Stored entries:
>>>>>
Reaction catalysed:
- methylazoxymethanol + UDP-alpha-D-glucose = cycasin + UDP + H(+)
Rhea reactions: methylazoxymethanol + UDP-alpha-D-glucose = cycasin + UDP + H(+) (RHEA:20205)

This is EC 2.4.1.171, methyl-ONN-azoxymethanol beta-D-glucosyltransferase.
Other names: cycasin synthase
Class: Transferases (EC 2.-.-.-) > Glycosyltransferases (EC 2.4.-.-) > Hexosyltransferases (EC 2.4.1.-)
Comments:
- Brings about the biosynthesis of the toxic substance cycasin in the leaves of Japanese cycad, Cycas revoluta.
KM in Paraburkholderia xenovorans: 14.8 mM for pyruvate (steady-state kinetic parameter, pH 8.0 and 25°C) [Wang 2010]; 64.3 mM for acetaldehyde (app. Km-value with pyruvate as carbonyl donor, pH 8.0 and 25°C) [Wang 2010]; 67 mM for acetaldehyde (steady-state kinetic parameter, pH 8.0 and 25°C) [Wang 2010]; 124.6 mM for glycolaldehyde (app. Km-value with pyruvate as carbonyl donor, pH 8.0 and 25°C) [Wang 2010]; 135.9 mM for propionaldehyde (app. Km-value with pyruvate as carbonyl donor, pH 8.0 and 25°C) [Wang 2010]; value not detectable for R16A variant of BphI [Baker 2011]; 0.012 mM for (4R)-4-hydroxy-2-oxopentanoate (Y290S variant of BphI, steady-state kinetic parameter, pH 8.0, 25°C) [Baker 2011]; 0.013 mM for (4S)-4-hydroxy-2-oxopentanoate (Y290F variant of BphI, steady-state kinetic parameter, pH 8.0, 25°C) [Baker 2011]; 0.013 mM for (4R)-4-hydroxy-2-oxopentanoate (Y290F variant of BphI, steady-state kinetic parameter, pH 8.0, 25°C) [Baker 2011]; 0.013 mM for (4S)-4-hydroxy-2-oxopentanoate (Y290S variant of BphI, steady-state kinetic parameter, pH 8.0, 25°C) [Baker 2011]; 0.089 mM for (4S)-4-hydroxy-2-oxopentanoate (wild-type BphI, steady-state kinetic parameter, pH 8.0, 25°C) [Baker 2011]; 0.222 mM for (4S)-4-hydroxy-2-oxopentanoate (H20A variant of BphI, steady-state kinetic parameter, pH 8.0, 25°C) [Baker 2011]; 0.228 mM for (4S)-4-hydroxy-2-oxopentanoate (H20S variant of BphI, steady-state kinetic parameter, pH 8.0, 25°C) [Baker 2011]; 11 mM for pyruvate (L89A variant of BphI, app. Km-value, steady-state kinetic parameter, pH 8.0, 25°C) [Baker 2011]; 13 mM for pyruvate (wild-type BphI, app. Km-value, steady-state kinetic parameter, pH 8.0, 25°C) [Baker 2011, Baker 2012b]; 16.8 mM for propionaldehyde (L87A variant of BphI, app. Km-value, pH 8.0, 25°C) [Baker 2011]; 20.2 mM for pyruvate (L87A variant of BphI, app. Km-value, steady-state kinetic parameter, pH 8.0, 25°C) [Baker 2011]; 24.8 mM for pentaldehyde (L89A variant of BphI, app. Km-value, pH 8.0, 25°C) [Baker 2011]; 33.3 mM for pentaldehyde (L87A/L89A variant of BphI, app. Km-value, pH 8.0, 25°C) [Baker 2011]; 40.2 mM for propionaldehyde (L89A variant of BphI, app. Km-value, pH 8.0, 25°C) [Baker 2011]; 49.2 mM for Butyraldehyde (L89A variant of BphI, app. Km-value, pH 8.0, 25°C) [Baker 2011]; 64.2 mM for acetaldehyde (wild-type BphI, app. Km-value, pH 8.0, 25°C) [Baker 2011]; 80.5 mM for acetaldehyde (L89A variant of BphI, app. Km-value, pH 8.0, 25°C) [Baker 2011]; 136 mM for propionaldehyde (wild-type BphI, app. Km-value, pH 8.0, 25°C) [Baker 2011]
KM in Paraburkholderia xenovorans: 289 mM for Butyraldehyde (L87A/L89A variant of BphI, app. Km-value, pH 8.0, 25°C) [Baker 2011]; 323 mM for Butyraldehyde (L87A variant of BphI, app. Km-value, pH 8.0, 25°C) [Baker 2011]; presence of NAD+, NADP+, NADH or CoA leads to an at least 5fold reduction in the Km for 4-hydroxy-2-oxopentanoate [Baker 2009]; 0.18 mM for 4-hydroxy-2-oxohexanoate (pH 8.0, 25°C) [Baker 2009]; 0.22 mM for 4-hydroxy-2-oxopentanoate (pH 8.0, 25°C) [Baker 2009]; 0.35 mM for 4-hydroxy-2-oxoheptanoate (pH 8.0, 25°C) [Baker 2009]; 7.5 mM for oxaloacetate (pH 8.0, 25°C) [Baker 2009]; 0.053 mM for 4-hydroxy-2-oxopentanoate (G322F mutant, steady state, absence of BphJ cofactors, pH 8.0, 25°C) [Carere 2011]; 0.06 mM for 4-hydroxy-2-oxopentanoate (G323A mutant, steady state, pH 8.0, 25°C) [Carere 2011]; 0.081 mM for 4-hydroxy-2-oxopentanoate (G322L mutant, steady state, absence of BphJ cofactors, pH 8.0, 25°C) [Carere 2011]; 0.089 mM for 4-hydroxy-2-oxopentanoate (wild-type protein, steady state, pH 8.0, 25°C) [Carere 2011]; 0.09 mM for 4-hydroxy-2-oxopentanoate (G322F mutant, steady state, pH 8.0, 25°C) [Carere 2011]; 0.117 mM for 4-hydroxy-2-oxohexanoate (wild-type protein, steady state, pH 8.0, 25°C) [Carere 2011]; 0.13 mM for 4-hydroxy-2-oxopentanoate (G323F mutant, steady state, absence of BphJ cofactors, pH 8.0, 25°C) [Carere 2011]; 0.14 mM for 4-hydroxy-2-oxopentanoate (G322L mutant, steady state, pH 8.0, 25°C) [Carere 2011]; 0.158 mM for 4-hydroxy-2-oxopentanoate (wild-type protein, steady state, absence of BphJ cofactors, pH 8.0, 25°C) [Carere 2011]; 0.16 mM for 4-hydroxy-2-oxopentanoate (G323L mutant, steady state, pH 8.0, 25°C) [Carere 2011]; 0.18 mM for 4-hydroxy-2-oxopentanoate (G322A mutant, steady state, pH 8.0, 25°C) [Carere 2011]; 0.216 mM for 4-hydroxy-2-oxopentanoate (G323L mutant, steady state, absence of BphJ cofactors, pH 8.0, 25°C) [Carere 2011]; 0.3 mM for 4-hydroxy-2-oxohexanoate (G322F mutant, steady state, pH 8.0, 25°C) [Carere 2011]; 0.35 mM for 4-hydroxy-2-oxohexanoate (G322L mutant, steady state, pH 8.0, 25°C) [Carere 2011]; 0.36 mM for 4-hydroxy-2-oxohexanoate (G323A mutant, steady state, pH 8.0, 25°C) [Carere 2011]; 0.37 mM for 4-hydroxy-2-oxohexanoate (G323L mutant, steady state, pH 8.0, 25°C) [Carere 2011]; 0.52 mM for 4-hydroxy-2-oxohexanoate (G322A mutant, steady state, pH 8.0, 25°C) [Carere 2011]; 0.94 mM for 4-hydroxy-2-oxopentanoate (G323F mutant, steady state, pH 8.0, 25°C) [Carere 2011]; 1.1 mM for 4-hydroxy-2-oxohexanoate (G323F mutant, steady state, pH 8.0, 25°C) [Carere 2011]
<<<<<
>>>>>
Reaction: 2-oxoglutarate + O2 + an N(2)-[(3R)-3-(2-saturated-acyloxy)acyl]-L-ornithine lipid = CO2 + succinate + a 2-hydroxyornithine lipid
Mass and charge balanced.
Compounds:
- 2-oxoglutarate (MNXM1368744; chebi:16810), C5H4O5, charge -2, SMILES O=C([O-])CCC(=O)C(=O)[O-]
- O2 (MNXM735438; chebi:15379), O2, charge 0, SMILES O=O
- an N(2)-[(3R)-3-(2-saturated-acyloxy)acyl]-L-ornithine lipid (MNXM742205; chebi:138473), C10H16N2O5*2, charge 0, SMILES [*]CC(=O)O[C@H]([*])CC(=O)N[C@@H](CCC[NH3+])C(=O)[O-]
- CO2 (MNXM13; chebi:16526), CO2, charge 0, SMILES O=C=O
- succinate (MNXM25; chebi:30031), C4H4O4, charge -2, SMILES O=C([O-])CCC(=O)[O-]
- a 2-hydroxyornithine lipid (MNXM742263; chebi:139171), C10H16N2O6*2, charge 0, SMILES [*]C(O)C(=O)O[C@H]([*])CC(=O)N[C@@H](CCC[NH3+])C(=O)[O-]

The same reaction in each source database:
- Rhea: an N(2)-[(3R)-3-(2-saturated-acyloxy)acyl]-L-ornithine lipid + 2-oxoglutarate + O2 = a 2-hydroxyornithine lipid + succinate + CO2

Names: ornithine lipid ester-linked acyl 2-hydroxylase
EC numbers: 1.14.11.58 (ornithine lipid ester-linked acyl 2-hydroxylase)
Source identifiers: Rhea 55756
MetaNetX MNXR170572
<<<<<
* [What the exercise asks]
Copy the lines above exactly. Start with the line containing "Rhea reactions: methylazoxymethanol", end with the line containing "- Brings about", and include both.

* [Completed task]
Rhea reactions: methylazoxymethanol + UDP-alpha-D-glucose = cycasin + UDP + H(+) (RHEA:20205)

This is EC 2.4.1.171, methyl-ONN-azoxymethanol beta-D-glucosyltransferase.
Other names: cycasin synthase
Class: Transferases (EC 2.-.-.-) > Glycosyltransferases (EC 2.4.-.-) > Hexosyltransferases (EC 2.4.1.-)
Comments:
- Brings about the biosynthesis of the toxic substance cycasin in the leaves of Japanese cycad, Cycas revoluta.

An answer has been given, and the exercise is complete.